## MATERIAL PROVIDED
=== Section Start ===
Abramczyk, O.; Tavares, C.D.; Devkota, A.K.; Ryazanov, A.G.; Turk, B.E.; Riggs, A.F.; Ozpolat, B.; Dalby, K.N. Purification and characterization of tagless recombinant human elongation factor 2 kinase (eEF-2K) expressed in Escherichia coli (2011), Protein Expr. Purif., 79, 237-244.
Organisms: Homo sapiens
Protein: EEF2K (O00418)
Natural substrates and products: ATP + [elongation factor 2] -> ADP + [elongation factor 2] phosphate
Substrates and products: ATP + [elongation factor 2] -> ADP + [elongation factor 2] phosphate (the recombinant human enzyme is able to phosphorylate wheat germ elongation factor 2 with kinetic parameters comparable to the mammalian enzyme)
Specific activity: 0.536 µmol/min/mg (30°C, pH 7.5)
Subunits: x * 95000, SDS-PAGE; x * 82000, light scattering analysis, calculated from sequence
Molecular weight: 82000 Da (x * 82000, light scattering analysis, calculated from sequence); 95000 Da (x * 95000, SDS-PAGE); 160000 Da (gel filtration)
Cloning: expression in Escherichia coli
Names used: EEF-2K

He, H.; Singh, I.; Wek, S.; Dey, S.; Baird, T.; Wek, R.; Georgiadis, M. Crystal structures of GCN2 protein kinase C-terminal domains suggest regulatory differences in yeast and mammals (2014), J. Biol. Chem., 289, 15023-15034.
Organisms: Mus musculus, Saccharomyces cerevisiae
Protein: Eif2ak4 (Q9QZ05) [Mus musculus]; GCN2 (P15442) [Saccharomyces cerevisiae]
Natural substrates and products: ATP + [eukaryotic translation initiation factor 2] -> ADP + [eukaryotic translation initiation factor 2]phosphate [Mus musculus, Saccharomyces cerevisiae]
Function: physiological function (in response to amino acid starvation, GCN2 phosphorylation of eukaryotic initiation factor 2 leads to repression of general translation and initiation of gene reprogramming that facilitates adaptation to nutrient stress) [Mus musculus, Saccharomyces cerevisiae]
Subunits: homodimer (x-ray crystallography) [Mus musculus, Saccharomyces cerevisiae]
Crystal structure: hanging drop vapor diffusion method, using 0.1 M Bis-Tris (pH 5.5) and 21-28% (w/v) polyethylene glycol 2000 [Mus musculus, Saccharomyces cerevisiae]
Cloning: expressed in Escherichia coli Rosetta (DE3) cells [Mus musculus, Saccharomyces cerevisiae]
Purification: Ni-NTA column chromatography and Superdex 75 gel filtration [Mus musculus, Saccharomyces cerevisiae]
Names used: GCN2 [Mus musculus, Saccharomyces cerevisiae]

Kenney, J.W.; Moore, C.E.; Wang, X.; Proud, C.G. Eukaryotic elongation factor 2 kinase, an unusual enzyme with multiple roles (2014), Adv. Biol. Regul., 55, 15-27.
Organisms: Homo sapiens, Mus musculus
Protein: Eef2k (O08796) [Mus musculus]
Natural substrates and products: ATP + [elongation factor 2] -> ADP + [elongation factor 2] phosphate [Homo sapiens, Mus musculus]
Substrates and products: the enzyme performs autophosphorylation [Mus musculus]
Cofactors: ATP [Homo sapiens, Mus musculus]
Metals and ions: Ca2+ (required) [Homo sapiens, Mus musculus]; Mg2+ (required) [Homo sapiens, Mus musculus]
Activators (+): Calmodulin (required) [Homo sapiens, Mus musculus]; AMP-activated protein kinase, AMPK, a major sensor of (low) cellular energy status stimulates the activity of eEF2K via phosphorylation of Ser500 [Homo sapiens]
Inhibitors (-): 7-amino-1-cyclopropyl-3-ethyl-1,2,3,4-tetrahydro-2,4-dioxo-pyrido[2,3-d]pyrimidine-6-carboxamide (inhibits eEF2 phosphorylation in cells as well as in vitro) [Mus musculus]; 7-amino-1-cyclopropyl-3-ethyl-2,4-dioxo-1,2,3,4-tetrahydropyrido[2,3-d]pyrimidine-6-carboxamide (inhibits eEF2 phosphorylation in cells as well as in vitro) [Homo sapiens]; eEF2K activity is also regulated by phosphorylation. Ser366 is phosphorylated by S6 kinases, enzymes which are phosphorylated and activated by mTORC1, phosphorylation at this site desensitizes eEF2K to activation by Ca2+/CaM. Phosphorylation of Ser359, a site whose modification strongly inhibits eEF2K, and Ser78, immediately next to the CaM-binding motif, are also promoted by mTORC1. The latter strongly impairs the interaction of eEF2K with CaM thereby impairing its activation [Homo sapiens]; rottlerin (unspecific inhibition) [Homo sapiens, Mus musculus]; TX-1123 (inhibits eEF2K, but also affects the activity of tyrosine kinases and exhibits mitochondrial toxicity) [Homo sapiens, Mus musculus]
Function: evolution (eukaryotic elongation factor 2 kinase (eEF2K) is a member of the small group of atypical alpha-kinases, eEF2K is not a member of the main kinase superfamily. alpha-Kinases show no sequence similarity to the main protein kinase superfamily, although they do display limited three-dimensional structural similarity) [Homo sapiens, Mus musculus]; malfunction (eEF2K-knockout mice are viable and fertile under standard vivarium conditions. mGluR-induced long-term depression (LTD), but not LTD induced by other stimuli, is impaired in eEF2K knockout mice. The memory deficits in eEF2K knock-in mice are due to sleep-related alterations. Fear-conditioning responses in mice are deficient in eEF2K activity) [Mus musculus]; malfunction (knocking down eEF2K in hippocampal neurons inhibits synaptic activity induced increases in BDNF production and decreases the stability of dendritic spines) [Homo sapiens]; metabolism (the eEF2K protein is degraded via a proteasome-dependent pathway) [Mus musculus]; metabolism (the eEF2K protein is degraded via a proteasome-dependent pathway, e.g., during normoxia in breast cancer cells or in response to inhibition of hsp90, which acts as a chaperone for eEF2K. Degradation of eEF2K requires the autophosphorylation site at Ser445, which forms part of a typical bTrCP-binding motif or phosphodegron) [Homo sapiens]; physiological function (eEF2K appears to be a non-essential gene) [Mus musculus]; physiological function (eEF2K phosphorylates and inhibits eukaryotic elongation factor 2, to slow down the elongation stage of protein synthesis, which normally consumes a great deal of energy and amino acids.. eEF2K is dependent on Ca2+ and calmodulin, and is also regulated by a plethora of other inputs, including inhibition by signalling downstream of anabolic signalling pathways such as the mammalian target of rapamycin complex 1. Enzyme eEF2K helps to protect cancer cells against nutrient starvation and is also cytoprotective in other settings, including hypoxia. Roles for eEF2K in neurological processes such as learning and memory and perhaps in depression. Regulation by phosphorylation of eukaryotic elongation factor 2 (eEF2), overview. In addition to being dependent upon Ca2+/calmodulin, eEF2K activity is also regulated by phosphorylation, which occurs at several sites downstream of various signalling pathways. eEF2K activity is negatively regulated by signalling through the mammalian target of rapamycin complex 1 (mTORC1). Consequence of increasing eEF2K activity in the brain may be to regulate the synthesis of specific proteins. Increases in eEF2K activity are important for the synthesis of Arc, an immediate-early gene involved in the trafficking of glutamate receptors and cytoskeletal rearrangement that is implicated in various types of synaptic plasticity and memory. Stimulation of metabotropic glutamate receptors (mGluRs) results in an eEF2Kdependent increase in Arc synthesis) [Homo sapiens]
Source tissue: brain [Homo sapiens, Mus musculus]
Post-translational modification: phosphoprotein (eEF2K activity is also regulated by phosphorylation. Ser366 is phosphorylated by S6 kinases, enzymes which are phosphorylated and activated by mTORC1, phosphorylation at this site desensitizes eEF2K to activation by Ca2+/CaM. Phosphorylation of Ser359, a site whose modification strongly inhibits eEF2K, and Ser78, immediately next to the CaM-binding motif, are also promoted by mTORC1. The latter strongly impairs the interaction of eEF2K with CaM thereby impairing its activation. For eEF2K stimulation, cAMP, a catabolic signal which inhibits protein synthesis, stimulates cAMP-dependent protein kinase, PKA, which phosphorylates eEF2K at Ser500. Degradation of eEF2K requires the autophosphorylation site at Ser445, which forms part of a typical bTrCP-binding motif or phosphodegron. eEF2K is also phosphorylated at several sites in response to activation of stress-stimulated MAP kinase cascades, either directly by MAPKs or by their downstream effectors. Phosphorylation of eEF2 at Thr56 impairs its binding to the ribosome. The enzyme is regulated by its phosphorylation status, overview) [Homo sapiens]; phosphoprotein (the enzyme is phosphorylated by diverse kinases with stimulating or suppressing effect, the enzyme is regulated by its phosphorylation status, overview) [Mus musculus]
Variants: generation of eEF2K knockout mice and eEF2K knock-in mice, phenotype, overview [Mus musculus]
Subunits: domain structure and regulation of eEF2K, overview [Homo sapiens]
Names used: eEF2K [Homo sapiens, Mus musculus]; eukaryotic elongation factor 2 kinase [Homo sapiens, Mus musculus]
Phytochelatins
Homo sapiens, Comparative Toxicogenomics Database, MeSH D054811

Interactions in context:
- SLC22A17 protein results in increased uptake of Phytochelatins (PMID 24518829)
=== Section End ===
## WORK TASK
An exact copy of the lines above, from the one containing "Subunits: x *" through the one containing "Names used: EEF-2K", is the whole of the answer.

## EXERCISE RESPONSE
Subunits: x * 95000, SDS-PAGE; x * 82000, light scattering analysis, calculated from sequence
Molecular weight: 82000 Da (x * 82000, light scattering analysis, calculated from sequence); 95000 Da (x * 95000, SDS-PAGE); 160000 Da (gel filtration)
Cloning: expression in Escherichia coli
Names used: EEF-2K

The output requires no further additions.